# [Exercise prompt]
Please repeat the lines below exactly. Begin with the line containing "125916271: LOW QUALITY" and go on through the line containing "125918213: tyrosine-protein phosphatase".

__________________________________________________

  MAGI2 (125930408): atrophin-1 interacting protein 1 [K05629]
  MAGI1 (125930693): atrophin-1 interacting protein 3 (BAI1-associated protein 1) [K05631]
  125916271: LOW QUALITY PROTEIN: cadherin-1-like [K05689]
  CDH1 (125916643): cadherin-1 isoform X1 [K05689]
  ACTG1 (125926261): actin, cytoplasmic 2 [K05692]
  ACTB (125928308): actin, cytoplasmic 1 [K05692]
  PTPRF (125912675): receptor-type tyrosine-protein phosphatase F isoform X1 [K05695; EC 3.1.3.48]
  125918213: tyrosine-protein phosphatase non-receptor type 6 [K05697; EC 3.1.3.48]
  125918219: tyrosine-protein phosphatase non-receptor type 6 [K05697; EC 3.1.3.48]
  ACTN1 (125909407): alpha-actinin-1 isoform X1 [K05699]
  ACTN4 (125915450): alpha-actinin-4 isoform X1 [K05699]
  VCL (125933295): vinculin isoform X1 [K05700]
  TJP1 (125910229): tight junction protein ZO-1 isoform X1 [K05701]
  AFDN (125939064): afadin [K05702]
  FYN (125937963): tyrosine-protein kinase Fyn isoform X1 [K05703; EC 2.7.10.2]
  SRC (125936631): proto-oncogene tyrosine-protein kinase Src [K05704; EC 2.7.10.2]
  ITGAL (125928080): integrin alpha-L isoform X1 [K05718]
  ITGB1 (125918681): integrin beta-1 isoform X1 [K05719]
  PTK2 (125924709): focal adhesion kinase 1 isoform X1 [K05725; EC 2.7.10.2]
  BCAR1 (125916426): breast cancer anti-estrogen resistance 1 [K05726]
  CSK (125910160): tyrosine-protein kinase CSK [K05728; EC 2.7.10.4]
  VAV3 (125912322): guanine nucleotide exchange factor VAV [K05730]
  VAV2 (125922995): guanine nucleotide exchange factor VAV [K05730]
  VAV1 (125928936): guanine nucleotide exchange factor VAV [K05730]
  PAK3 (125931907): serine/threonine-protein kinase PAK 3 [K05733; EC 2.7.11.1]
  PAK4 (125915456): serine/threonine-protein kinase PAK 4 isoform X1 [K05734; EC 2.7.11.1]
  PAK6 (125909855): serine/threonine-protein kinase PAK 6 [K05735; EC 2.7.11.1]
  PAK5 (125935986): serine/threonine-protein kinase PAK 5 [K05736; EC 2.7.11.1]
  GIT1 (125927522): ARF GTPase-activating protein GIT1 [K05737]
  ARPC5L (125921290): actin-related protein 2\/3 complex subunit 5-like protein isoform X1 [K05754]
  ARPC5 (125925235): actin-related protein 2\/3 complex subunit 5 [K05754]
  ARPC4 (125929617): actin-related protein 2\/3 complex subunit 4 [K05755]
  ARPC3 (125914187): actin-related protein 2\/3 complex subunit 3 [K05756]
  ARPC1B (125928553): actin-related protein 2\/3 complex subunit 1B [K05757]
  ARPC1A (125928562): actin-related protein 2\/3 complex subunit 1A [K05757]
  ARPC2 (125911196): actin-related protein 2\/3 complex subunit 2 [K05758]
  PXN (125914105): paxillin [K05760]
  RDX (125910109): radixin [K05762]
  MSN (125931712): moesin [K05763]
  LYN (125924861): tyrosine-protein kinase Lyn isoform X1 [K05854; EC 2.7.10.2]
  LCK (125912825): tyrosine-protein kinase Lck [K05856; EC 2.7.10.2]
  PLCG2 (125916347): 1-phosphatidylinositol 4,5-bisphosphate phosphodiesterase gamma-2 isoform X1 [K05859; EC 3.1.4.11]
  PRKCI (125921887): protein kinase C iota type [K06069; EC 2.7.11.13]
  NECTIN1 (125908867): nectin-1 [K06081]
  LMO7 (125933870): LIM domain only protein 7 isoform X1 [K06084]
  SSX2IP (125912449): afadin- and alpha-actinin-binding protein isoform X1 [K06085]
  SORBS1 (125932824): sorbin and SH3 domain containing protein 1 [K06086]
  F11R (125925591): junctional adhesion molecule A [K06089]
  PARD6G (125914741): partitioning defective 6 homolog gamma [K06093]
  PARD6A (125916500): partitioning defective 6 homolog alpha isoform X1 [K06093]
  PARD6B (125936053): partitioning defective 6 homolog beta [K06093]
  MPDZ (125912585): multiple PDZ domain protein [K06095]
  TJP2 (125924800): tight junction protein 2 [K06098]
  CASK (125931627): peripheral plasma membrane protein CASK isoform X1 [K06103; EC 2.7.11.1]
  SPTAN1 (125922002): spectrin alpha chain, non-erythrocytic 1 isoform X1 [K06114]
  SPTBN4 (125916160): spectrin beta chain, non-erythrocytic 4 [K06115]
  125917874: spectrin beta chain, non-erythrocytic 5-like [K06115]
  125917878: spectrin beta chain, non-erythrocytic 5-like [K06115]
  SPTBN1 (125936240): spectrin beta chain, non-erythrocytic 1 isoform X1 [K06115]
  PDPK1 (125927192): 3-phosphoinositide-dependent protein kinase 1 isoform X1 [K06276; EC 2.7.11.1]
  CD2 (125913287): T-cell surface antigen CD2 [K06449]
  ITGAM (125928124): integrin alpha-M isoform X1 [K06461]
  125917205: integrin alpha-X-like [K06462]
  ITGB2 (125920659): integrin beta-2 [K06464]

__________________________________________________

# [Completed task]
  125916271: LOW QUALITY PROTEIN: cadherin-1-like [K05689]
  CDH1 (125916643): cadherin-1 isoform X1 [K05689]
  ACTG1 (125926261): actin, cytoplasmic 2 [K05692]
  ACTB (125928308): actin, cytoplasmic 1 [K05692]
  PTPRF (125912675): receptor-type tyrosine-protein phosphatase F isoform X1 [K05695; EC 3.1.3.48]
  125918213: tyrosine-protein phosphatase non-receptor type 6 [K05697; EC 3.1.3.48]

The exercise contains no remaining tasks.